Thursday, November 5, 2009

The Crawl Part 1 - The Desertion

The early fur traders were men who accepted death as a normal hazard of their chosen profession. Those who could not live with the idea usually deserted or were on the first boat back to St. Louis.  When Hugh Glass was mauled by the grizzly bear it is safe to assume that his comrades resigned themselves to his fate and turned their thoughts toward their own safety and the journey west to the Yellowstone River.

John Myers states that Hugh had as many as fifteen serious wounds and "First aid on the Plains consisted of bracing a man with brandy and tying him up with strips of a probably not laundered shirt." One of the other trappers might have tried to stitch some of Hugh's worst wounds with thread made from deer sinew but beyond these primitive procedures nothing much could be done to save Hugh Glass.  Still, Old Hugh refused to die.

After a day or two of waiting for Hugh to take his last breath, Major Henry, the expedition leader, decided to move his men out of the area. Because Hugh was still clinging to life, the trappers made an attempt to carry him to safety by fashioning a litter from the boughs of trees. How long they carried him is not known, it might have been as few as two days or as long as six days. Finally, Major Henry's concern over the pallbearer-like pace of his expedition in such hostile territory forced him to make a decision. A clearing was reached near a large spring and it was deemed a logical spot for Hugh to find his final resting place.  Major Henry could not, however, bring himself to abandon Hugh altogether while the old trapper was still breathing.  He called for two volunteers to stay behind to provide Hugh a proper burial.

The two "volunteers" according to both Frederick Manfred and John Myers were the youth Jim Bridger and a man named John Fitzgerald.  Frederick Manfred has the two staying out of loyalty to Hugh for not reporting them for falling asleep on guard duty.  John Myers points out that Bridger and Fitzgerald were probably paid a decent bonus to stay behind.

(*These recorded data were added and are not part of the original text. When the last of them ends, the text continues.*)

Paper: PMC5117786
Source: Rummagene, which extracts columns of genes from supplementary tables. Genes are given as human symbols even where the study used another organism, and not in the table's order.

Column: bjc2016291a.nxml--Marker
Caption: seven markers to assess their previous relevance with respect to PCa and as biomarkers (**Table 2**)  Literature-informatic analysis for PCa marker proteinsSGCDTSR1VWA5B2CST3SRCSAA1KLK3
Genes (7): KLK3, CST3, SAA1, SRC, SGCD, VWA5B2, TSR1

Column: bjc2016291x4.xls-all-data-Gene_name
Caption: Click here for additional data file
Genes (925): SPEG, OLFM1, PSME4, AKAP3, PRKCI, KRT17, KRT2, MMP2, MYO15A, DNAH17, R3HDM1, GSN, SERPINA11, APC2, SMARCAD1, APP, C5, CST3, C8B, PHIP, DBP, PLD1, F8, KRT33B, LAMP2, ANKRD24, ACTB, PCBP4, ATRN, VWF, CELSR3, TDRD9, PRSS1, VWA5B2, CDR2, VASN, SPTAN1, APOB, COTL1, MFHAS1, CCN2, C7, DEFA1, UNC5B, HYDIN, HOOK3, GBP2, CEP350, ZKSCAN8, KCNQ3, HSD17B10, LDHA, GAPDH, MED23, ITGAL, FUCA1, NID1, SH3BGRL3, XIRP1, C1orf56, KRIT1, SLC9A3, YKT6, SERPINA10, DSP, MGP, TEX55, SMG7, ZNF592, APOE, DLG4, ATP8A2, PPBP, MPP3, KIF23, LBP, TTC28, MYBPC1, MYO18B, CDH13, HCFC2, MASP1, ADCY5, APMAP, LDHB, RASAL1, WASHC5, NSMF, RGS1, VPS39, CCT5, TFPI, VCL, NOTCH3, HPRT1, LRP1, TXNRD3, EIF4G1, PTK2, EIF2AK1, UGT1A9, PRKCSH, TGM4, OGN, ACAN, CA6, HK3, MANBA, USP6NL, HS3ST6, HSPG2, SERPIND1, FBLN1, BACH1, MST1, KLK3, AHR, KLKB1, C1QA, NIPBL, LRRC30, H3-5, CETP, ZZEF1, CCDC88C, TSR1, PI16, FETUB, CRACD, PRG2, PTGR3, DOHH, VTN, PSKH2, SERPINA1, CLSPN, DBN1, TP53BP1, NCKAP5, GUCA2A, SNAP23, TUBB1, IRF7, ZFHX4, VPS13C, ZNF687, JPH2, ASGR2, BECN2, WDR11, RBM41, CRHR1, AXL, ZNF66, APOF, IGLL1, VPS52, ICE1, WNK3, ROBO4, CASP14, TNXB, THBS4, CMYA5, LCAT, MMRN2, CFHR1, GANAB, PROC, MSN, RGS12, CCNB1IP1, FUCA2, GUCY2D, PVR, PTPRU, GTF3C1, PARS2, IL1R2, ZMIZ1, MAP2, HS3ST2, LGR5, MDN1, POLR2A, GRIPAP1, CHD7, INTS1, ITIH2, ADAMTSL4, DPP4, ATAT1, TGFBI, HBA1, KMT2D, ZFR2, NAA25, CPN1, TAS2R4, CAVIN3, JCHAIN, HSP90B1, LRG1, FN1, COG3, CLASP1, CHGA, SAMD9L, POSTN, STAU2, MED13, CYP3A4, ARHGEF9, PROS1, MEP1A, C1R, TICRR, DBH, LRR1, ITGB1, NDST1, MBL2, SLC6A1, FAM3C, SLC16A8, COL6A6, IGFALS, CYFIP2, PEPD, PTPRG, ZNF350, PAXBP1, CNTN1, GC, MYCL, ANG, KDM5A, MADD, ANKRD6, KRT31, GPR18, XPO4, S100A7, LNPEP, GJA4, MCF2, DENND1A, IGF2, AMBP, PI4KA, AFAP1L2, ADIPOQ, OVCH2, DNAH6, FGA, CHL1, CCDC141, MINPP1, LAMC2, RNF213, LRTM3, PSME3, MEGF8, LIAT1, NUP210L, GP5, KCNH2, PLXDC2, ZNF587B, CAPN9, CCNB2, EFNA4, BUD13, VCAM1, SERPINF2, HBD, APOC2, SAA2, GPLD1, IGFBP5, DNAH5, CIITA, N4BP1, TFRC, PEX1, LRRN3, SRC, GPR180, LIMA1, MSH3, NDNF, NAGLU, APCS, HLA-A, MAN2A1, PARK7, AGT, FHIP2A, DCAF4, STARD3NL, FASN, CFP, CFD, PCBP2, F10, MANSC1, KRT6A, DHX29, FARP1, MPO, NPC2, FLT1, SYNE1, MYL6B, AP1G1, CTNND2, PRSS56, ANXA11, NDUFAF5, ITPR1, TMPRSS11A, CEP97, RAB4B, ADAMTS13, MS4A14, USP24, KIT, DST, LTBP1, CACNA1E, LGALS3, BST1, CAB39L, DZIP3, B2M, HEY1, ANKRD30A, SCARA3, SHBG, ITIH4, MAGEE1, RABEP1, CFHR3, KLB, LRBA, URB2, MCM2, SPINT1, HSD17B6, DAPP1, FOXP3, TNC, IAH1, TREML1, FERMT3, LGALS1, HERC1, TAF7, DCD, DYNC1H1, PON3, BCO1, BTD, RELCH, TMCO6, PPIA, TPM4, NBAS, TRRAP, BMPER, SPARC, KIFC3, TPRN, SAA4, SERPINC1, LRGUK, PLXNB1, RAB42, DYNLT4, MFNG, A1BG, RUFY1, DQX1, RAD18, SUPT6H, AIPL1, FGB, KRT86, MTOR, ABI3BP, PAM, CHPF2, ATRX, PDIA3, USP8, EVPL, FRMPD1, PIK3IP1, MAN2A2, SFTPB, CD5L, ATP6AP1, TMEM52, PRDM15, RYR1, LMNA, TRPV6, S100A6, PLEKHH1, DDX60, HLA-DRB1, CC2D1A, HP, RNF20, KYAT3, APOC4, FCN3, SMC3, TBC1D25, FCN2, WDR81, TMEM200C, CAMP, C1QC, DMKN, ARFGAP2, GLRX3, TNRC6A, CCDC18, ZNF638, FCGR2A, MEI4, TBC1D10B, TUBGCP2, CTBS, ITIH1, TAF2, CILP, SERPING1, CP, ADCY8, GOLGA8B, EID2, KL, RPL8, COL1A2, THAP9, AKAP17A, PIK3R4, LTF, CDH2, LAMB1, CAGE1, CYFIP1, KCNQ2, RTN4RL2, DGKH, ZNF425, PCDH15, CLIP1, PCDH12, ZFYVE26, ITIH5, STRIP2, MMP9, RARRES2, GRIN2A, GNPTG, DPT, LMO7, CD163, COLEC10, ARHGEF10L, BDP1, PRDX1, PFN1, COX11, STAG2, KIAA1614, SBSN, SELENOP, KANK1, JCAD, HMCN2, APOA4, C4A, WDR36, ISLR2, CCDC68, ERCC6, KRT16, H4C1, PTPRF, HLA-B, SRCAP, CKM, COL18A1, CPB2, PAFAH1B2, PSG4, A2M, IL1RAP, ITGA2B, PLTP, IRS2, SORT1, IFT81, LUM, PELP1, SNED1, NRG3, PATJ, SGSM2, DNAH8, CR2, SPZ1, CAT, ADARB1, CRACR2A, FCGBP, IFT88, CBX4, TLN1, DLG2, NLRP6, CCDC14, LGALS3BP, GPX3, RSBN1L, HPX, GNL1, COL6A3, AHSG, ZNFX1, IPCEF1, CHD3, FCGR3A, F2, DEPP1, EFNA1, LMAN2, F11, SLITRK1, GOSR1, ABCC2, LRPPRC, TRPM7, HRNR, ANAPC5, P4HB, CFHR2, ZNHIT6, MASP2, ATAD5, EFEMP1, MAN1A1, SLC3A1, CYP1B1, GPI, CALML5, C4BPA, ACOT9, HLCS, PLG, PLK2, DCDC2, HACL1, LPA, FAM187A, MTMR1, GCNT3, PRG4, IQSEC1, ICOSLG, HGFAC, PIGR, MED30, KRT10, PCOLCE, S100A8, SERPINA4, ORM2, KNG1, TAGLN2, VNN1, CCDC81, EXOC6B, PATL1, CLU, THBS1, PCDHB12, CD44, MMRN1, APOA5, YIPF3, KPRP, PKLR, CERKL, PNPT1, CFHR4, KIRREL1, MUCL1, SPARCL1, PDLIM4, PZP, SNAP25, KLHDC1, AFM, RPL3, NFASC, ANPEP, F13B, PTGDS, ELANE, HRG, COPS4, H6PD, CEACAM7, KIF5C, CCL5, C2, AOC3, MYH13, SERPINA6, PPIB, CNDP1, MTCL1, CTSS, ADGRG4, H2AZ1, TMSB4X, UTP11, C4B, FLNA, AXDND1, RTTN, YWHAQ, C1RL, BRIP1, CPAP, PDE4DIP, ST6GAL1, SERPINA3, ZFY, PLA2G7, SKA3, SULF2, C6, FBN1, RNF207, ERAP2, PLOD2, IGLL5, DNAJC8, ZYX, CDHR2, PLCB4, C8A, SERPINA7, TPM3, XIAP, ATR, TIMP1, PNCK, MYH14, UTP14A, NSUN7, GNE, WDR4, CCDC40, DZIP1L, TARS1, DPEP2, F13A1, C1QTNF3, RALGPS2, APOM, PRTN3, CREBRF, F9, APOH, ISLR, F5, NPPA, F12, DRC11, CPN2, GLIPR2, LCP1, AKAP6, KRT9, GARIN6, ASH1L, TASOR, CDC5L, XIRP2, C3, ITGA11, ZBTB4, HPR, CRP, GRID1, CEP250, RCOR1, IPO9, CEP131, ZNF142, SLC14A2, SERPINA5, COMP, HBB, SSC5D, GOT2, LRRC8C, APOD, APOA2, TRIM65, TBC1D8, C9, TUBA1C, SCLT1, GCC2, RASEF, HSPA5, IGFBP2, ADGRA3, ABCC9, PLXNA3, ITGB6, ITPKA, ABRACL, LRRC9, PROCR, FABP5, KLHDC9, TNRC18, CCDC150, PODXL, TIMM10B, PRKAG3, IRX5, PDLIM1, QSOX1, ANKLE2, NRP1, FASTKD5, TEX9, CFB, ZNF282, LILRA1, ZFTRAF1, SEC61A2, TACO1, HIF1A, APEH, C8G, AZGP1, ARID2, PSMB8, ITIH3, C1QB, SLC61A1, HELZ, ZNF615, CLTCL1, CFHR5, ZBP1, IGF2R, ZNF471, ACACA, MRC1, CDH1, ALDOA, FAM50A, TNFAIP8, RALGAPA2, ACVR2A, MACO1, ADGRF5, KANSL1L, INPP5D, FCSK, MCAM, DSC1, VIL1, RBP4, COL6A1, CEP128, ZNF598, CRISP3, C4BPB, ATOH1, ANKRD34A, CRTAC1, MKI67, PCYOX1, OR6K3, F3, NQO1, ALB, SNTN, CFH, PRMT9, FBXW7, PON1, ECM1, NUF2, TF, DMPK, BRPF1, PF4, DNAJC11, APOL1, CLEC3B, APOA1, C1S, RANBP10, CFI, HIVEP1, ZNF506, HTT, FGG, MCCC2, PRDX2, F7, IHH, KIAA0825, RTN4R, CTNNA2, TDRD7, HABP2, VSIG4, EDRF1, OCSTAMP, PTPRJ, CAVIN2, UNC45A, ABCB9, BRINP3, ELL3, FHAD1, OPTN, CUX2, SRGN, MYOC, MAP1B, CFAP45, OAF, SERPINF1, CD59, CACNA2D1, APOC1, ECE1, PSPC1, ORM1, TTN, TTC3, PTPN7, IGFBP7, GRK2, CD14, GPATCH2, ICAM2, NLRP13, IFNE, KRT14, SYCP2L, CDH5, POM121L2, EXTL3, NEB, N4BP3, IDE, BLM, GP1BA, PROZ, UTRN, SPN, S100A9, SCYL2, MBD4, BMP1, ACTR2, EGFL6, LRRC59, SPP2, IGFBP4, CHAMP1, COL4A3, LRRK1, CBLN2, WDCP, MED14, CD109, HYAL1, PGLYRP2, ZNF296, SOD3, MYO1D, NCAM1, NFYC, TTR, GSR, MTHFR, ERMARD, ARF3, RRAS2, TRIP11, SVEP1, KRT1, CALD1, GTF2I, TCN1, USP25, SGCD, MYH9, RNF180, IGFBP3, KRT5, SIRPB1, CHADL, HBG1, UGT8, APOC3, PRX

As the expedition hurried on west, John Fitzgerald and Jim Bridger waited with increasing anxiety for Hugh Glass to die. They may have waited for as many as six days before the older man, Fitzgerald, cracked under the pressure of falling so far behind his comrades in such dangerous territory. John Myers writes in The Saga of Hugh Glass that Hugh himself heard Fitzgerald arguing with young Bridger until the lad gave in and agreed to Fitzgerald's plan.

In order to make their story plausible, Fitzgerald and Bridger took Hugh's gun and all his "necessarys." Their reasoning was that a man who could not lift himself up from a makeshift litter would have no use for a weapon and no Mountain Man would leave such valuable equipment behind to the elements or to fall into the hands of hostile Natives. Also, having possession Of Hugh's property would be proof to the other trappers that Hugh had, indeed, died.

The only favor the two did for Hugh Glass was to move him down by the stream before they left. When Hugh finally regained full consciousness some time later he saw three things; the stream, his grave, and a rattlesnake curled up nearby.